- 1-hexadecanoyl-sn-glycerol 3-phosphate + Palmitoyl-CoA (n-C16:0CoA) -> CoA + 1,2-dihexadecanoyl-sn-glycerol 3-phosphate in the cytoplasm. palmitoyl-1-acylglycerol-3-phosphate O-acyltransferase (EC 2.3.1.51), encoded by WP_003575293.1 or WP_003569724.1 or WP_003564418.1 or LPP74_RS02845.
- CTP + H+ + 1,2-dihexadecanoyl-sn-glycerol 3-phosphate -> CDP-1,2-dihexadecanoylglycerol + Diphosphate in the cytoplasm. CDP-diacylglycerol synthetase (n-C16:0) (EC 2.7.7.41), encoded by WP_003565800.1 or LPP74_RS03685.
- CDP-1,2-dihexadecanoylglycerol + Glycerol 3-phosphate -> CMP + H+ + Phosphatidylglycerophosphate (dihexadecanoyl, n-C16:0) in the cytoplasm. Phosphatidylglycerol synthase (n-C16:0) (EC 2.7.8.5), encoded by WP_003569518.1 or LPP74_RS11260.
- H2O + Phosphatidylglycerophosphate (dihexadecanoyl, n-C16:0) -> Phosphatidylglycerol (dihexadecanoyl, n-C16:0) + phosphate in the cytoplasm. phosphatidylglycerol phosphate phosphatase (n-C16:0) (EC 3.1.3.27), encoded by WP_003566812.1.
- 1-hexadecanoyl-sn-glycerol 3-phosphate + Palmitoyl-ACP (n-C16:0ACP) -> acyl carrier protein + 1,2-dihexadecanoyl-sn-glycerol 3-phosphate in the cytoplasm. 1-hexadecanoyl-sn-glycerol 3-phosphate O-acyltransferase (n-C16:0) (EC 2.3.1.51), encoded by WP_003564418.1 or LPP74_RS02845 or WP_003575293.1 or WP_003569724.1.
- Glycerol 3-phosphate + cis-hexadec-9-enoyl-[acyl-carrier protein] (n-C16:1) -> 1-hexadec-9-enoyl-sn-glycerol 3-phosphate + acyl carrier protein in the cytoplasm. glycerol-3-phosphate acyltransferase (C16:1) (EC 2.3.1.15), encoded by WP_003565428.1 or (LPP74_RS01945 and LPP74_RS01620).
- 1-hexadec-9-enoyl-sn-glycerol 3-phosphate + cis-hexadec-9-enoyl-[acyl-carrier protein] (n-C16:1) -> acyl carrier protein + 1,2-dihexadec-9-enoyl-sn-glycerol 3-phosphate in the cytoplasm. 1-hexadec-7-enoyl-sn-glycerol 3-phosphate O-acyltransferase (n-C16:1) (EC 2.3.1.51), encoded by WP_003569724.1 or WP_003575293.1 or LPP74_RS02845 or WP_003564418.1.
- CTP + H+ + 1,2-dihexadec-9-enoyl-sn-glycerol 3-phosphate -> CDP-1,2-dihexadec-9-enoylglycerol + Diphosphate in the cytoplasm. CDP-diacylglycerol synthetase (n-C16:1) (EC 2.7.7.41), encoded by LPP74_RS03685 or WP_003565800.1.
- CDP-1,2-dihexadec-9-enoylglycerol + Glycerol 3-phosphate -> CMP + H+ + Phosphatidylglycerophosphate (dihexadec-9-enoyl, n-C16:1) in the cytoplasm. Phosphatidylglycerol synthase (n-C16:1) (EC 2.7.8.5), encoded by LPP74_RS11260 or WP_003569518.1.
- H2O + Phosphatidylglycerophosphate (dihexadec-9-enoyl, n-C16:1) -> Phosphatidylglycerol (dihexadec-9-enoyl, n-C16:1) + phosphate in the cytoplasm. phosphatidylglycerol phosphate phosphatase (n-C16:1) (EC 3.1.3.27), encoded by WP_003566812.1.
- Glycerol 3-phosphate + Octadecanoyl-ACP (n-C18:0ACP) -> 1-octadecanoyl-sn-glycerol 3-phosphate + acyl carrier protein in the cytoplasm. glycerol-3-phosphate acyltransferase (C18:0) (EC 2.3.1.15), encoded by WP_003565428.1 or (LPP74_RS01620 and LPP74_RS01945).
- 1-octadecanoyl-sn-glycerol 3-phosphate + Stearoyl-CoA (n-C18:0CoA) -> CoA + 1,2-dioctadecanoyl-sn-glycerol 3-phosphate in the cytoplasm. stearoyl-1-acylglycerol-3-phosphate O-acyltransferase (EC 2.3.1.51), encoded by WP_003564418.1 or LPP74_RS02845 or WP_003569724.1 or WP_003575293.1.
- CTP + H+ + 1,2-dioctadecanoyl-sn-glycerol 3-phosphate -> CDP-1,2-dioctadecanoylglycerol + Diphosphate in the cytoplasm. CDP-diacylglycerol synthetase (n-C18:0) (EC 2.7.7.41), encoded by LPP74_RS03685 or WP_003565800.1.
- CDP-1,2-dioctadecanoylglycerol + Glycerol 3-phosphate -> CMP + H+ + Phosphatidylglycerophosphate (dioctadecanoyl, n-C18:0) in the cytoplasm. Phosphatidylglycerol synthase (n-C18:0) (EC 2.7.8.5), encoded by WP_003569518.1 or LPP74_RS11260.
- H2O + Phosphatidylglycerophosphate (dioctadecanoyl, n-C18:0) -> Phosphatidylglycerol (dioctadecanoyl, n-C18:0) + phosphate in the cytoplasm. phosphatidylglycerol phosphate phosphatase (n-C18:0) (EC 3.1.3.27), encoded by WP_003566812.1.
- CDP-1,2-dioctadecanoylglycerol + L-serine -> CMP + H+ + phosphatidylserine (dioctadecanoyl, n-C18:0) in the cytoplasm. Phosphatidylserine syntase (n-C18:0) (EC 2.7.8.8), no gene assigned.
- H+ + phosphatidylserine (dioctadecanoyl, n-C18:0) -> CO2 + phosphatidylethanolamine (dioctadecanoyl, n-C18:0) in the cytoplasm. Phosphatidylserine decarboxylase (n-C18:0) (EC 4.1.1.65), no gene assigned.
- 1-octadecanoyl-sn-glycerol 3-phosphate + Octadecanoyl-ACP (n-C18:0ACP) -> acyl carrier protein + 1,2-dioctadecanoyl-sn-glycerol 3-phosphate in the cytoplasm. 1-octadecanoyl-sn-glycerol 3-phosphate O-acyltransferase (n-C18:0) (EC 2.3.1.51), encoded by WP_003569724.1 or WP_003575293.1 or LPP74_RS02845 or WP_003564418.1.
- Glycerol 3-phosphate + cis-octadec-11-enoyl-[acyl-carrier protein] (n-C18:1) -> 1-octadec-11-enoyl-sn-glycerol 3-phosphate + acyl carrier protein in the cytoplasm. glycerol-3-phosphate acyltransferase (C18:1) (EC 2.3.1.15), encoded by WP_003565428.1 or (LPP74_RS01945 and LPP74_RS01620).
- 1-octadec-11-enoyl-sn-glycerol 3-phosphate + cis-octadec-11-enoyl-[acyl-carrier protein] (n-C18:1) -> acyl carrier protein + 1,2-dioctadec-11-enoyl-sn-glycerol 3-phosphate in the cytoplasm. 1-octadec-7-enoyl-sn-glycerol 3-phosphate O-acyltransferase (n-C18:1) (EC 2.3.1.51), encoded by WP_003564418.1 or LPP74_RS02845 or WP_003575293.1 or WP_003569724.1.
- CTP + H+ + 1,2-dioctadec-11-enoyl-sn-glycerol 3-phosphate -> CDP-1,2-dioctadec-11-enoylglycerol + Diphosphate in the cytoplasm. CDP-diacylglycerol synthetase (n-C18:1) (EC 2.7.7.41), encoded by LPP74_RS03685 or WP_003565800.1.
- CDP-1,2-dioctadec-11-enoylglycerol + Glycerol 3-phosphate -> CMP + H+ + Phosphatidylglycerophosphate (dioctadec-11-enoyl, n-C18:1) in the cytoplasm. Phosphatidylglycerol synthase (n-C18:1) (EC 2.7.8.5), encoded by WP_003569518.1 or LPP74_RS11260.
- H2O + Phosphatidylglycerophosphate (dioctadec-11-enoyl, n-C18:1) -> Phosphatidylglycerol (dioctadec-11-enoyl, n-C18:1) + phosphate in the cytoplasm. phosphatidylglycerol phosphate phosphatase (n-C18:1) (EC 3.1.3.27), encoded by WP_003566812.1.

Goal of the exercise. Please copy exactly, and only, the lines running from the one containing "- CDP-1,2-dioctadec-11-enoylglycerol +" through the end of the listing.

Result of this exercise.
- CDP-1,2-dioctadec-11-enoylglycerol + Glycerol 3-phosphate -> CMP + H+ + Phosphatidylglycerophosphate (dioctadec-11-enoyl, n-C18:1) in the cytoplasm. Phosphatidylglycerol synthase (n-C18:1) (EC 2.7.8.5), encoded by WP_003569518.1 or LPP74_RS11260.
- H2O + Phosphatidylglycerophosphate (dioctadec-11-enoyl, n-C18:1) -> Phosphatidylglycerol (dioctadec-11-enoyl, n-C18:1) + phosphate in the cytoplasm. phosphatidylglycerol phosphate phosphatase (n-C18:1) (EC 3.1.3.27), encoded by WP_003566812.1.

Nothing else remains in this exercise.